What you are asked to do: Which lines in the data below contain the string "metabolic"? Show each one.

Content starts

One subsystem of SRR9206068.asm1 (Gibbons-Lab/2021_microbiome_course_data), a genome-scale metabolic model of an organism or community that the file does not name: 3 reactions and 4 genes.
The model file names no subsystems; reactions are grouped by the subsystem or pathway that their identifiers have in BiGG, VMH, KEGG or MetaCyc.

1. Dihydrofolate reductase (NAD+), EC 1.5.1.3
   7,8-Dihydrofolate + H+ + NADH → NAD+ + 5,6,7,8-Tetrahydrofolate  (cytosol)
   Genes: k141_40_268
   KEGG R00936; MetaNetX MNXR97402

2. Glycine cleavage complex, EC 2.1.2.10
   S Aminomethyldihydrolipoylprotein CH6NS2X + 5,6,7,8-Tetrahydrofolate → Dihydrolipolprotein H2S2X + 5,10-Methylenetetrahydrofolate + Ammonium  (cytosol)
   Genes: k141_22_68 or (k141_22_68 and k141_38_29)
   KEGG R04125; MetaNetX MNXR100068

3. FGFT_1
   N1-(5-Phospho-D-ribosyl)glycinamide + H2O + 5,10-Methenyltetrahydrofolate → N2-Formyl-N1-(5-phospho-D-ribosyl)glycinamide + 2 H+ + 5,6,7,8-Tetrahydrofolate  (cytosol)
   Genes: k141_56_155

Genes: k141_40_268, k141_56_155, k141_22_68, k141_38_29

Subsystem: One carbon pool by folate
Cyanoamino acid metabolism in Pyrococcus sp. ST04
Subsystem of Path2Models BMID000000142823, a genome-scale metabolic model of Pyrococcus sp. ST04. It holds 3 reactions and 4 genes.
The model assigns no subsystems; reactions are grouped by the KEGG pathway of their KEGG reaction. Arrows are two-way because the pipeline did not curate directions.

1. 5,10-Methylenetetrahydrofolate:glycine hydroxymethyltransferase (MNXR2619_i), EC 2.1.2.1
   (6R)-5,10-methylenetetrahydrofolate + H2O + glycine <=> L-serine + (6S)-5,6,7,8-tetrahydrofolate  (intracellular)
   Genes: glyA or gcvT

2. L-Asparagine amidohydrolase (MNXR842_i), EC 3.5.1.1, 3.5.1.38, 3.5.5.4
   NH4(+) + L-aspartate(1-) <=> L-asparagine zwitterion + H2O  (intracellular)
   Genes: PY04_RS00745 or asnB

3. L-aspartate:ammonia ligase (AMP-forming) (MNXR844_i), EC 6.3.1.1, 6.3.5.4
   H(+) + diphosphate(3-) + AMP + L-asparagine zwitterion <=> NH4(+) + ATP + L-aspartate(1-)  (intracellular)
   Genes: PY04_RS00745 or asnB

Genes: PY04_RS00745, asnB, glyA, gcvT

Content ends

Response below:
One subsystem of SRR9206068.asm1 (Gibbons-Lab/2021_microbiome_course_data), a genome-scale metabolic model of an organism or community that the file does not name: 3 reactions and 4 genes.
Subsystem of Path2Models BMID000000142823, a genome-scale metabolic model of Pyrococcus sp. ST04. It holds 3 reactions and 4 genes.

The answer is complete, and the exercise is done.